Finals Week and Leaving Congress

Today marks the beginning of the last week of classes at Baylor University. Students across campus consult with professors, bury their noses in textbooks, and chain themselves to their laptops. Instructors frantically put together rubrics, draw up exams, and respond to student inquiries. The crowd at the library, already larger than average, will grow exponentially as Finals Week approaches as students and professors alike prime for the academic year’s penultimate push. For some, this is the last Finals Week of their careers; the last seminar essay they’ll ever write, the last test they’ll ever study for, the last cup of coffee they’ll gulp down at 4:30 in the morning before falling asleep on their lecture notes. Though many look forward to the days when they no longer have assignments to complete or classes to attend (and rightfully so), we can’t help but think of it this time as the end of an era. No longer will those who graduate in two weeks gather in scheduled sessions solely to discuss literature, politics, social issues, economics, history, family dynamics, or human health. No longer will they be encouraged to think simply to think, to write simply to write, or to observe for the joy of observing. For them, college’s end means the beginning of “real life.” Last semester, we posted about the collegiate and congressional freshman experiences. In that same spirit, today we’re looking at the last days of a congressman’s time in office. What do they look forward to? What are they proud of? What do they regret?

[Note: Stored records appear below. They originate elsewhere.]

Paper: PMC12315549
Gene lists read by software from the paper's tables and supplementary files (Rummagene). Names were converted to human gene symbols, whatever the organism studied; row order is not kept.

Column: neurofann_supplement_bbaf366.docx-0-a_Assayed_proteins_in_the_Olink_Target_96_Neurology_panel_1
Genes (45): ACVRL1 ADAM22 ADAM23 ASAH2 BCAN BMP4 CADM3 CCL11 CCL13 CCL19 CCL2 CCL3 CCL4 CCL7 CCL8 CD200 CD200R1 CD300C CD300LF CD38 CDH3 CDH6 CLEC10A CLEC1B CNTN5 CPA2 CPM CRTAM CSF1 CSF2 CSF2RA CSF3 CTSC CTSS CXCL10 CXCL11 CXCL12 CXCL8 DDR1 DKK4 DRAXIN EDA2R EFNA4 EPHB6 EZR

Column: neurofann_supplement_bbaf366.docx-0-a_Assayed_proteins_in_the_Olink_Target_96_Neurology_panel_4
Genes (46): CXCL9 EGF FCRL2 FLRT2 FLT3LG FRZB GDNF GFRA1 GFRA3 GPC5 GZMA HAGH HGF IFNG IL10 IL12A IL13 IL15 IL17A IL17C IL17F IL18 IL1B IL2 IL27 IL5RA JAM2 KYNU LAIR2 LAT LAYN LGALS8 LRPAP1 LXN MANF MAPT MATN3 MDGA1 MME MSR1 MSTN NAAA NBL1 NCAN NGF NMNAT1

Column: neurofann_supplement_bbaf366.docx-0-a_Assayed_proteins_in_the_Olink_Target_96_Neurology_panel_7
Genes (45): IL33 IL4 IL6 IL7 LTA MMP1 MMP12 NRCAM NRP2 NTRK2 NTRK3 OLR1 OSM PDGFRA PLXNB1 PLXNB3 PRTG PVR RGMA RGMB ROBO2 RSPO1 SCARA5 SCARB2 SCARF2 SIGLEC1 SIGLEC9 SMOC2 SMPD1 SPOCK1 TGFA THY1 TMPRSS5 TNF TNFRSF12A TNFRSF21 TNFSF10 TNFSF12 TNR TSLP ULBP2 UNC5C VEGFA VWC2 WFIKKN1

Column: neurofann_supplement_bbaf366.docx-1-a_Differentially_expressed_proteins_for_Aβ
Genes (29): ACVRL1 CCL11 CCL13 CCL3 CD300LF CLEC10A CTSC CXCL9 DKK4 EDA2R EFNA4 EPHB6 GFRA1 IL27 IL33 MMP12 MSR1 NCAN NTRK3 PLXNB3 RGMB ROBO2 RSPO1 SCARB2 SCARF2 SMPD1 TNFRSF12A TNFRSF21 VWC2

Column: neurofann_supplement_bbaf366.docx-1-a_Differentially_expressed_proteins_for_Aβ_4
Genes (32): ADAM22 ADAM23 BCAN CCL11 CCL19 CCL3 CD300C CDH3 CNTN5 CSF1 CTSC EFNA4 EPHB6 FCRL2 FLRT2 IL12A IL15 IL17C IL18 IL1B IL27 LAT LAYN NRP2 PVR SCARA5 SMOC2 TNF TNFRSF12A TNFSF12 ULBP2 UNC5C

Column: neurofann_supplement_bbaf366.docx-2-Protein
Genes (27): ACVRL1 BCAN CCL11 CCL13 CCL19 CCL3 CD300LF CDH3 CSF1 CTSC CXCL9 EDA2R FCRL2 IL12A IL15 IL18 IL1B IL27 IL33 LAYN MMP12 RGMB SCARF2 SMOC2 TNF TNFSF12 VWC2

Column: neurofann_supplement_bbaf366.docx-2-Protein_1
Genes (27): ADAM22 ADAM23 CD300C CLEC10A CNTN5 DKK4 EFNA4 EPHB6 FLRT2 GFRA1 IL17C LAT MSR1 NCAN NRP2 NTRK3 PLXNB3 PVR ROBO2 RSPO1 SCARA5 SCARB2 SMPD1 TNFRSF12A TNFRSF21 ULBP2 UNC5C

Column: neurofann_supplement_bbaf366.docx-5-Protein
Genes (27): ADAM22 ADAM23 BCAN CD300C CD300LF CLEC10A CNTN5 DKK4 EDA2R EFNA4 EPHB6 FLRT2 GFRA1 IL17C LAT NCAN NRP2 NTRK3 PLXNB3 ROBO2 RSPO1 SCARB2 SMPD1 TNFRSF12A TNFRSF21 UNC5C VWC2

Column: neurofann_supplement_bbaf366.docx-5-Protein_1
Genes (27): ACVRL1 CCL11 CCL13 CCL19 CCL3 CDH3 CSF1 CTSC CXCL9 FCRL2 IL12A IL15 IL18 IL1B IL27 IL33 LAYN MMP12 MSR1 PVR RGMB SCARA5 SCARF2 SMOC2 TNF TNFSF12 ULBP2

These questions don’t have easy answers, but we can still look to our collections for guidance. In a 2012 lecture titled “What’s Wrong with Washington and Right About America,” Chet Edwards reflected on the enduring respect he felt toward the country: “After 20 years in Washington, I still got excited when I looked out my office window and saw the American flag flying over the majestic U.S. Capitol. I still believe we have had the greatest democracy in the world.” However, Edwards also expressed concern over the contemporary political climate:

Leaders in both parties too often seem more interested in demonizing the opposition than in looking for common ground to solve our nation’s challenges … There is nothing wrong with principled differences of opinion.  Debate is the sound of democracy in action, but severe partisanship and personal attacks can be paralyzing … You can solve the easy problems on a partisan basis.  However, to solve the big challenges, such as reducing the enormous federal deficits and national debt, solving the immigration problem, reforming entitlements and improving the quality and affordability of our education system and competing in the world economy…to solve these challenges will take bipartisan effort in Washington.

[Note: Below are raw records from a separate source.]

Gene lists read by software from the paper's tables and supplementary files (Rummagene). Names were converted to human gene symbols, whatever the organism studied; row order is not kept.

Genes (5): BAG6, C6orf47, CLIC1, GPANK1, PRB3
Column: S2056472422000448sup001.xlsx-S1-Supporting_Table_S1_Evaluation_of_the_general_use_of_treatment_guidelines; S2056472422000448sup001.xlsx-S4-Unnamed_0
Caption: click here to view supplementary material

Paper: PMC9059732
Gene lists read by software from the paper's tables and supplementary files (Rummagene). Names were converted to human gene symbols, whatever the organism studied; row order is not kept.

Genes (13): ATG5 ATG12 LAPTM4B TSC2 BRAF HMGB1 BCL2 MAP1LC3A HS1BP3 AMBRA1 PTEN PIK3C3 ATG16L1
Column: fphar-16-1579183.nxml-TABLE_1-Molecule

Paper: PMC12119615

Edwards attributed the growing partisanship in Congress partly to increasingly segmented journalism, the exploding popularity and unfiltered nature of social media, congressional redistricting, and low voter turnout during primaries. However, he also believed congressmen weren’t spending enough time together in non-offiical capacities, which exacerbated existing ideological divides, and that money had begun to play too large a role in politics.

Despite these observations, Edwards still expressed optimism about the country’s future:

I admire and even revere our founding fathers, but I believe the true greatness of America comes from our everyday citizens … I learned a lot from meeting leaders in business, education, politics and the military, but my most special memories are from meeting everyday citizens who are the heart and soul of the American spirit.

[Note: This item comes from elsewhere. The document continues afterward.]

Column: pnas.2105803118.sd02.xlsx-Dataset_S2-Dataset_S2_-_Genes_differentially_expressed_in_peripheral_blood_mononuclear_cells_during_Juvenile-Partnered_SIP_day_2_vs_baseline
Genes (1760): AACS ABAT ABCA6 ABCF1 ABCF2 ABCG1 ABI2 ABL2 ABLIM1 ABR ABRACL ACADVL ACER3 ACO1 ACOD1 ACOT13 ACOT7 ACP5 ACTG1 ACTL7B ACVR1C ACVR2A ADA ADAM9 ADCY7 ADD3 ADGRG1 ADGRG5 ADORA2B AFF3 AFG2A AGBL2 AGBL3 AGBL5 AGGF1 AGL AGO2 AGPAT2 AGPAT5 AGR3 AGTPBP1 AHCTF1 AHDC1 AHSP AIF1 AK2 AKAP10 AKAP13 AKAP7 AKAP9 AKT3 ALAS2 ALDH2 ALG5 ALKBH7 ALMS1 AMFR AMT ANAPC11 ANAPC5 ANK1 ANK3 ANKRD11 ANKRD12 ANKRD24 ANKRD27 ANKRD28 ANKRD34A ANKRD44 ANKRD6 ANKZF1 ANXA2 ANXA5 AP1S1 AP2A2 APC APOBEC3A APOL2 APOOL APPL1 APRT AQP1 ARB2A ARFGEF1 ARFGEF2 ARGLU1 ARHGAP21 ARHGAP24 ARHGAP31 ARHGAP5 ARHGEF12 ARHGEF18 ARHGEF39 ARID1B ARID4A ARID4B ARID5A ARID5B ARL10 ARL14EP ARL8B ARMC1 ARMCX4 ARMH2 ARPC1B ARPC2 ARPC5 ARRDC3 ASAH1 ASB2 ASH1L ASPH ASXL1 ATAD5 ATF6 ATG12 ATG13 ATG3 ATM ATOSA ATOX1 ATP1B3 ATP5F1A ATP5F1C ATP5F1E ATP5MC1 ATP5MF ATP5MG ATP5MJ ATP5MK ATP5PD ATP5PF ATP5PO ATP6V0B ATP6V0E1 ATP6V1H ATR ATRX ATXN1 ATXN3 ATXN7 ATXN7L1 AVPI1 B2M B4GALT4 B4GALT7 B9D2 BACE2 BACH2 BAIAP3 BANK1 BATF BAX BAZ1B BBC3 BBX BCAS3 BCL11B BCL2L11 BCL3 BCL7A BCL9L BCLAF1 BDP1 BICD2 BIRC3 BIRC6 BLCAP BLM BLNK BLOC1S1 BLTP1 BLTP2 BLTP3B BLVRB BMP2 BMPR2 BNIP2 BOD1 BOLA1 BOLA2B BPGM BPHL BPTF BRD10 BRD4 BRD7 BRD9 BRI3 BRI3BP BRWD1 BST2 BTAF1 BTBD3 BTBD7 BTBD9 C1QB C1QC C2CD2 C5AR1 CA1 CACFD1 CACNA1A CACNA2D4 CALHM2 CALHM6 CALM2 CAMK4 CAPRIN2 CARD16 CASK CASP7 CASP8 CASP8AP2 CAST CATSPERZ CAVIN2 CBFA2T2 CBS CCDC141 CCDC15 CCDC163 CCDC50 CCDC59 CCDC66 CCDC88A CCL20 CCL5 CCNI CCR6 CCT3 CD160 CD19 CD1C CD22 CD247 CD274 CD300H CD36 CD3D CD48 CD52 CD58 CD6 CD63 CD79A CD79B CD84 CD86 CDC25B CDC26 CDC73 CDK12 CDK13 CDK14 CDKN1C CDKN2D CDON CDV3 CEACAM3 CEBPB CELF1 CELF2 CENPC CENPF CENPO CENPV CEP120 CEP135 CEP162 CEP170 CEP350 CEP57 CEP85 CEP89 CETP CFL2 CFP CGNL1 CHCHD1 CHCHD2 CHD1 CHD2 CHD3 CHD7 CHD8 CHD9 CHERP CHIC2 CHMP2A CHMP7 CHST12 CHST2 CHSY1 CIAO1 CIDEC CIITA CIMAP1B CIRBP CISD3 CKLF CKS1B CKS2 CLDN15 CLEC12A CLEC2L CLIC4 CLIP1 CLK1 CLK2 CLN3 CLPP CLPX CLTA CMC1 CMIP CMSS1 CMTM3 CNGA1 CNIH4 CNOT2 CNPY2 CNST CNTRL COA3 COL15A1 COL5A1 COLGALT1 COMMD6 COMMD8 COPB1 COPE COPS2 COPS7A COPS9 CORO6 COX11 COX14 COX4I1 COX5A COX6B1 COX7B COXFA4 CPAP CPLANE1 CPSF2 CPSF6 CREBBP CREBRF CREG1 CRIP1 CRISP3 CRLS1 CRNKL1 CRY2 CRYBA4 CRYBG3 CSNK1G1 CSNK1G3 CSPP1 CST7 CSTB CTPS1 CTRL CTSB CTSD CTSL CUL9 CXCL9 CXCR5 CYBRD1 DAAM1 DAG1 DBI DCAF10 DCAF16 DCAF7 DCK DCTN4 DCTN5 DCUN1D4 DCXR DDIT4 DDX11 DDX17 DDX21 DDX39B DDX41 DDX59 DEFA1B DEGS1 DENND4A DENND5B DENND6A DGKA DGKD DGKE DHRS7 DHRS9 DHRSX DHX15 DHX29 DHX57 DIAPH2 DICER1 DIP2A DIRAS2 DLGAP5 DMAP1 DMTN DMXL1 DNAI7 DNAJA1 DNAJC18 DNAJC19 DNAJC6 DNAL1 DOC2B DOCK10 DOHH DOP1A DOP1B DPM1 DPM3 DPY30 DRAP1 DRG1 DST DSTYK DUSP19 DUSP5 DYNC2LI1 DYNLL1 DZANK1 E2F5 E2F6 EBF1 EBLN2 EBP EBPL EEF1A1 EEF1AKMT1 EEF1D EEF2 EEIG1 EFCAB8 EGFL8 EGR1 EIF1 EIF3A EIF3H EIF3I EIF3K EIF4G1 EIF4G3 EIF5A ELANE ELAVL1 ELMOD2 ELOB ELOC ELP2 ELP5 EMB EMC4 EMG1 EML4 EMSY ENO2 ENPP4 ENTPD4 EOMES EP400 EPB41 EPB41L2 EPG5 EPM2AIP1 EPRS1 ERCC6 ERCC6L2 ERH ERO1A ERO1B ESR1 ETFBKMT EVI2B EVI5 EXOC6 EXOSC3 F12 F5 FAHD1 FAM110A FAM162A FAM20B FAM229A FAM3A FAM3C FANCE FANCM FAU FBXO25 FBXO7 FBXW11 FBXW2 FBXW7 FCER1G FCER2 FCMR FCRL1 FCRL2 FCRL5 FCRLA FDFT1 FDXR FECH FER1L5 FERMT3 FGD6 FGFBP3 FGFR4 FGL2 FGR FHOD1 FLRT1 FLVCR2 FLYWCH2 FOXD1 FOXK1 FOXN3 FOXO3 FPR1 FPR3 FRA10AC1 FRAT1 FRMPD3 FSIP1 FTH1 FTL FTSJ1 FUBP1 FXN FZD5 FZD8 GAA GABARAP GABARAPL1 GABBR1 GALNT7 GAREM1 GATAD2B GATD3 GCC2 GCNT2 GEN1 GFM2 GGA2 GGCT GGNBP2 GIGYF1 GIGYF2 GIMAP4 GIMAP5 GIT2 GLG1 GLIPR2 GLOD5 GMFG GMPR2 GNG5 GNGT2 GNLY GOLGA2 GOLGA4 GOSR1 GPATCH8 GPCPD1 GPR107 GPR137B GPR155 GPR183 GPR21 GPR35 GPR52 GPRASP1 GPRIN3 GPS1 GPSM1 GPSM3 GRAP2 GSK3B GSPT1 GSR GTF2A2 GTF2H5 GTF2I GTF3C2 GTPBP4 GUCY1B1 GUK1 GYPA GZF1 GZMA GZMB GZMH GZMK H2AJ H2AX HACD2 HAUS6 HBA1 HBB HBG2 HBM HCK HCST HDAC10 HEATR1 HELZ HEMGN HERC1 HERPUD1 HIC2 HIGD2A HIKESHI HINT2 HIPK1 HIRA HIVEP1 HLTF HNRNPH1 HNRNPU HOMER3 HOPX HOXA10 HPRT1 HPSE HSBP1 HSDL2 HSPA1A HSPA4L HSPA8 HSPA9 HTATSF1 HTRA4 HTT HUWE1 HVCN1 HYPK IBTK ICA1L ICE1 IDH1 IER3 IER5L IFI27 IFI27L2 IFI6 IFNAR1 IGSF6 IKBKG IKZF1 IKZF3 IL10RA IL2RB IL7R IMMP1L ING3 INO80D INTS1 INTS5 INTS6 IPO8 IPO9 IQGAP2 IQSEC1 IRAG2 IRF2 IRF6 ISCA1 ITFG2 ITGA1 ITGB3BP ITPR2 ITSN2 JADE1 JADE2 JAML JARID2 JMJD1C JMJD6 JRK JTB JUND KANSL1 KANSL1L KAT6B KAT7 KBTBD8 KCTD9 KDM2A KDM4B KDM5B KHDRBS3 KIAA0040 KIAA0825 KIAA1217 KIAA1958 KIAA2013 KIDINS220 KIF20B KIF2A KIFC2 KIN KISS1R KIT KLC2 KLF1 KLF12 KLF3 KLHDC1 KLHL17 KLHL4 KLRB1 KLRC1 KLRC3 KLRD1 KMT2A KMT2C KMT2D KMT2E KMT5B KNL1 KPNA3 KRT10 KRTCAP2 KYAT3 KYNU LAGE3 LAMTOR1 LAMTOR4 LANCL2 LAPTM4A LCMT1 LCN2 LCOR LDLRAP1 LEMD3 LETMD1 LGALS3 LGMN LILRA5 LILRB1 LIMCH1 LINGO1 LIPA LIPE LIPM LIPN LMAN2 LMBRD2 LONP2 LPP LRATD2 LRFN3 LRP8 LRPAP1 LRRC20 LRRC25 LRRC49 LRRC58 LRRC63 LRRC69 LRRK2 LRTM3 LSM4 LSM7 LST1 LTA LTA4H LTBR LUC7L3 LY6E LY75 LYRM2 LYSMD2 LYST MAB21L3 MAD2L2 MAFB MALSU1 MALT1 MAML2 MAN1A1 MAN1A2 MAN2A1 MAN2B2 MAP2K3 MAP2K7 MAP3K1 MAP3K14 MAP3K2 MAP3K21 MAP4K1 MAP4K4 MAP4K5 MAP7 MARCHF1 MAST4 MAU2 MAVS MBD5 MBIP MBLAC2 MBNL1 MCRIP1 MCRS1 MDM2 MDM4 MDN1 MED13L MED23 MED25 MED26 MEF2C MEIG1 MEPCE METRN METRNL MEX3A MFHAS1 MFN1 MGA MGAT1 MGME1 MGST3 MIA3 MIB1 MICOS10 MIMS2 MIOS MIS18BP1 MKKS MKRN2 MLLT3 MLXIP MOGAT2 MON1B MON2 MORC3 MORN4 MPI MPLKIP MPO MPZL2 MRI1 MRPL11 MRPL14 MRPL17 MRPL23 MRPL36 MRPL43 MRPL51 MRPL52 MRPL57 MRPS23 MS4A1 MS4A7 MSH3 MSI2 MSL2 MSMO1 MSN MSRA MSRB1 MSS51 MTAP MTCH1 MTCH2 MTCL2 MTDH MTF2 MTHFR MTIF2 MTMR9 MTR MXI1 MYADML2 MYB MYCBP2 MYL12A MYL12B MYL6 MYLIP MYO1C MYO5A MYO9A MYO9B MZF1 N4BP2 NAA35 NAA38 NADSYN1 NAP1L4 NARS1 NAXE NBAS NBEA NBN NCALD NCAM1 NCBP2 NCDN NCKAP1L NCOA3 NCOA7 NCR3 NDRG1 NDUFA12 NDUFA2 NDUFA6 NDUFA7 NDUFAB1 NDUFB1 NDUFB11 NDUFB4 NDUFB6 NDUFB7 NDUFC1 NDUFC2 NDUFS3 NDUFS5 NDUFS6 NEDD4 NEDD4L NEK1 NEK9 NELFE NEMF NFATC2 NFIA NFIX NFKB1 NFKBIE NHLRC2 NIPAL3 NIPBL NKTR NLE1 NLN NME1 NOAZFP NOL10 NOP10 NOSTRIN NPC2 NPEPPS NPFF NPM3 NR1D1 NR2C2 NR6A1 NRARP NRIP1 NSD1 NSD3 NSMCE2 NSUN2 NT5DC1 NUCB1 NUDC NUDT14 NUDT16 NUP188 NUP205 NXT1 OAS1 OAZ1 OGA OGT OLFM4 OLFML2A OLIG1 OLR1 ORAI1 ORC3 OSBPL10 OSBPL2 OSGEPL1 OSM OST4 OSTM1 OTUD7A OXR1 OXSM P2RX5 P2RY2 P2RY6 P3H1 P4HB PA2G4 PABIR3 PABPC1 PABPC1L PADI2 PAG1 PALM2AKAP2 PAN3 PAQR7 PAQR9 PARG PARL PARP9 PATJ PAWR PAX5 PBRM1 PBX1 PCDHGC3 PCED1A PCED1B PCGF6 PCIF1 PCM1 PCMTD2 PCNT PCNX2 PCSK7 PDCD6 PDE3B PDE7B PDE8A PDGFA PDLIM7 PDPK1 PDPR PDXK PDZD8 PEF1 PEPD PER2 PET100 PEX1 PEX26 PFDN4 PFDN5 PFN1 PGBD1 PGGHG PGK1 PGLS PGM2L1 PGM3 PHACTR2 PHB1 PHF3 PHF5A PHIP PIAS2 PIGN PIH1D1 PIK3C2A PIK3R4 PIKFYVE PIP4P1 PITPNM1 PKN2 PLA2G4B PLAC8 PLCB2 PLCG2 PLCL2 PLEKHA3 PLEKHA5 PLEKHG1 PLEKHM2 PLK1 PLSCR3 PLVAP PLXDC1 PMM2 PMP22 PMPCB PNISR PNMT PNN PNOC POGLUT1 POGZ POLA2 POLE3 POLE4 POLK POLM POLR1D POLR2E POLR3D POMP PPFIA2 PPIA PPIB PPIG PPIH PPIL4 PPIP5K2 PPM1A PPM1F PPM1G PPME1 PPP1R10 PPP1R3E PPP2R3C PPP2R5A PPP3CB PRAG1 PRDM8 PRDX5 PRELID1 PRF1 PRIMPOL PRKCB PRKD3 PRKX PRMT9 PRP4K PRR14L PRRC2A PRRC2C PRRT2 PRSS57 PSENEN PSMA2 PSMA5 PSMA7 PSMB10 PSMB4 PSMB6 PSMB8 PSMB9 PSMD1 PSMD13 PSME1 PTGDR2 PTK2B PTMA PTOV1 PTPRC PTRHD1 PTTG1IP PWP1 PWWP2A PYCARD QSER1 R3HDM2 R3HDM4 RAB11FIP2 RAB14 RAB23 RAB30 RAB32 RAB3A RAB3GAP2 RAB40AL RAB44 RABGAP1 RABGAP1L RABL2B RACK1 RAD23A RAI1 RALA RALGAPA1 RALGPS2 RAMP1 RAMP2 RANBP10 RAP1B RAP1GDS1 RAP2C RASA1 RASGRP3 RASL10A RASSF2 RASSF7 RBAK RBBP6 RBL2 RBM41 RBM43 RBM8A RBMX RBSN RBX1 RC3H1 RCAN3 RCBTB1 RDH12 RECQL REV3L RFC3 RFX1 RGS3 RHBDD2 RHEB RHOA RHOB RHOT1 RICTOR RIDA RIF1 RILPL2 RIN1 RIPOR2 RNASE4 RNF114 RNF141 RNF146 RNF149 RNF19A RNF19B RNF26 RNF7 RNFT1 RNPC3 ROCK1 ROCK2 ROMO1 ROR2 RORA RORC RPL10 RPL10A RPL12 RPL13 RPL13A RPL15 RPL17 RPL18A RPL19 RPL22 RPL23 RPL24 RPL26 RPL27 RPL27A RPL29 RPL30 RPL32 RPL35 RPL35A RPL36AL RPL38 RPL41 RPL7A RPL8 RPLP2 RPRD2 RPS10 RPS11 RPS12 RPS16 RPS17 RPS18 RPS19 RPS23 RPS24 RPS25 RPS27 RPS27A RPS27L RPS28 RPS4Y1 RPS4Y2 RPS5 RPS6KA5 RPS6KB1 RPS6KB2 RPS8 RPS9 RRAGB RSF1 RSPH9 RTF2 RTKN2 RTP4 RUBCNL RUFY1 RUFY3 S100A10 S100A11 S100A4 S100A6 S100A8 S100P S1PR5 SAFB2 SAP130 SART3 SAT1 SBNO1 SCAF1 SCAF11 SCAF8 SCAMP2 SCAMP4 SCAPER SCLT1 SCML4 SCN2A SCNM1 SDAD1 SDF2L1 SEC11C SEC14L2 SEC61B SEC61G SECISBP2L SELENBP1 SELENOH SELENOP SELENOS SELL SEM1 SEMA3C SEMA4B SEMA4C SENP5 SENP6 SEPTIN2 SEPTIN6 SERF2 SERP1 SERPINB1 SERTAD2 SERTAD3 SESN3 SET SETBP1 SETD1B SETD6 SETX SF3B2 SF3B5 SFMBT1 SGF29 SGMS1 SH2B3 SH2D1B SH3BGRL3 SHISA5 SHPRH SHROOM1 SIDT2 SIGLEC11 SIGLEC12 SIGMAR1 SKAP1 SKI SKP1 SLAIN2 SLAMF1 SLAMF6 SLC10A3 SLC11A1 SLC12A6 SLC15A2 SLC16A1 SLC18B1 SLC23A1 SLC25A20 SLC25A28 SLC25A37 SLC25A39 SLC2A1 SLC35F2 SLC39A10 SLC44A5 SLC4A1 SLC4A2 SLC4A7 SLC66A2 SLC9A5 SLF1 SLFN12L SLK SMAD3 SMARCA2 SMARCA5 SMARCC2 SMC6 SMCHD1 SMIM13 SMIM14 SMIM26 SMIM5 SMIM7 SMKR1 SMPD3 SNAPIN SNCA SNRK SNRNP70 SNRPA SNRPD1 SNRPD2 SNRPE SNRPF SNX13 SNX14 SNX19 SNX20 SNX25 SNX5 SOBP SOCS1 SOD1 SOD2 SON SOX12 SOX5 SP1 SP110 SP140 SP140L SPAST SPATA1 SPATA33 SPCS1 SPCS3 SPDYC SPECC1 SPECC1L SPEN SPG11 SPG7 SPINK2 SPIRE1 SPIRE2 SPN SQOR SREK1 SRI SRP9 SRPK2 SRSF10 SRSF11 SRSF4 SRSF6 SSNA1 SSPN SSR1 SSR3 SSR4 SSU72 ST3GAL1 ST6GALNAC5 STAC STAG2 STAM STIM2 STK16 STK38L STK4 STOML2 STRBP STRN3 STX10 STX17 SUB1 SUCO SUFU SUPT20H SURF4 SUZ12 SV2A SVIP SWAP70 SYN1 SYNE1 SYNE2 SYNGAP1 SYNGR2 TACC1 TACC3 TAF15 TAF5 TBC1D15 TBCA TBXAS1 TCF12 TCF4 TCF7L2 TCIRG1 TCL1A TDRKH TEK TERF2 TFB1M TFDP2 TGFBI THAP12 THBD THG1L THOC6 THSD1 TIAM1 TIGD2 TIGIT TIMM17B TIMP1 TIPE2 TLN2 TLR8 TLR9 TM6SF1 TMBIM4 TMBIM6 TMCO1 TMED3 TMED8 TMEM102 TMEM131 TMEM131L TMEM150A TMEM161B TMEM219 TMEM223 TMEM244 TMEM256 TMEM258 TMEM259 TMEM37 TMEM50A TMEM59 TMEM63A TMEM70 TMEM80 TMEM8B TMOD1 TMSB10 TMSB15A TMSB4X TMUB1 TMX3 TNF TNFRSF25 TNFSF10 TNFSF8 TNK1 TNNT3 TNPO2 TNRC6A TNRC6B TOGARAM1 TOMM22 TOMM7 TOP3A TOPBP1 TOPORS TOR1AIP1 TOX TOX4 TP53BP1 TP53INP1 TPCN1 TPD52L2 TPM2 TPP2 TPPP TPR TPRG1 TPST2 TRA2A TRAF1 TRAF4 TRAK2 TRAPPC5 TRERF1 TREX2 TRIB2 TRIM14 TRIM23 TRIM37 TRIM38 TRIM52 TRIM58 TRMT112 TRMT13 TRMU TRPM7 TRPS1 TRPV1 TSC1 TSHZ2 TSPAN14 TSPO TTC12 TTC14 TTC19 TTC3 TTC32 TTN TUBA1A TUT4 TUT7 TXN TYMS TYROBP U2AF1 U2SURP UBA6 UBALD2 UBC UBE2B UBE2D4 UBE2F UBE2R2 UBE3A UBE3B UBL5 UBR2 UBR3 UBR4 UBXN2B UBXN4 UIMC1 UQCC3 UQCR11 UQCRH USP11 USP15 USP16 USP22 USP33 USP34 USP37 USP44 USP47 USP48 USP53 USP7 USP9Y UTP4 UTRN UTY UXT VAMP5 VAMP8 VAT1 VEZF1 VEZT VIPR1 VMAC VMO1 VPS11 VPS13C VPS18 VRK2 VWA8 WASHC4 WDFY2 WDFY4 WDR1 WDR11 WDR3 WDR37 WDR53 WDR77 WIF1 WIPF2 WNK1 WRN WWC1 WWC3 WWP1 WWTR1 XCL1 XIAP XIRP2 XKRX XPA XPO4 YIPF4 YPEL1 YPEL2 YPEL3 YTHDC1 YWHAH YY1 ZAR1 ZBTB18 ZBTB21 ZBTB25 ZBTB35 ZBTB44 ZC2HC1A ZC3H12C ZC3H13 ZC3H15 ZCCHC10 ZCCHC7 ZCCHC9 ZDBF2 ZDHHC21 ZEB2 ZFC3H1 ZFHX3 ZFP41 ZFP62 ZFP92 ZFR ZMAT1 ZMYM5 ZMYM6 ZMYND11 ZMYND8 ZNF106 ZNF114 ZNF16 ZNF181 ZNF182 ZNF277 ZNF292 ZNF296 ZNF318 ZNF331 ZNF334 ZNF337 ZNF383 ZNF410 ZNF445 ZNF512 ZNF528 ZNF613 ZNF615 ZNF619 ZNF638 ZNF644 ZNF653 ZNF655 ZNF667 ZNF689 ZNF704 ZNF75A ZNF800 ZNF805 ZNF827 ZNF84 ZNRD2 ZRANB1 ZRANB3 ZSCAN12 ZSCAN16 ZSCAN20 ZSCAN5A ZSCAN9 ZSWIM5 ZSWIM7 ZSWIM9 ZUP1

Edwards saw Congress as an opportunity to serve the nation and Americans. The days of giving speeches, discussing policy, and meeting constituents never really ended. He still advocates for causes and contributes to political expertise, though now as a private citizen. For Edwards, leaving Congress did not mean the beginning of “real life,” only a change in the way he served. As the semester ends, we encourage students to follow his example; don’t think of the next few days as conclusion, but as a transition between what you have accomplished and what you will.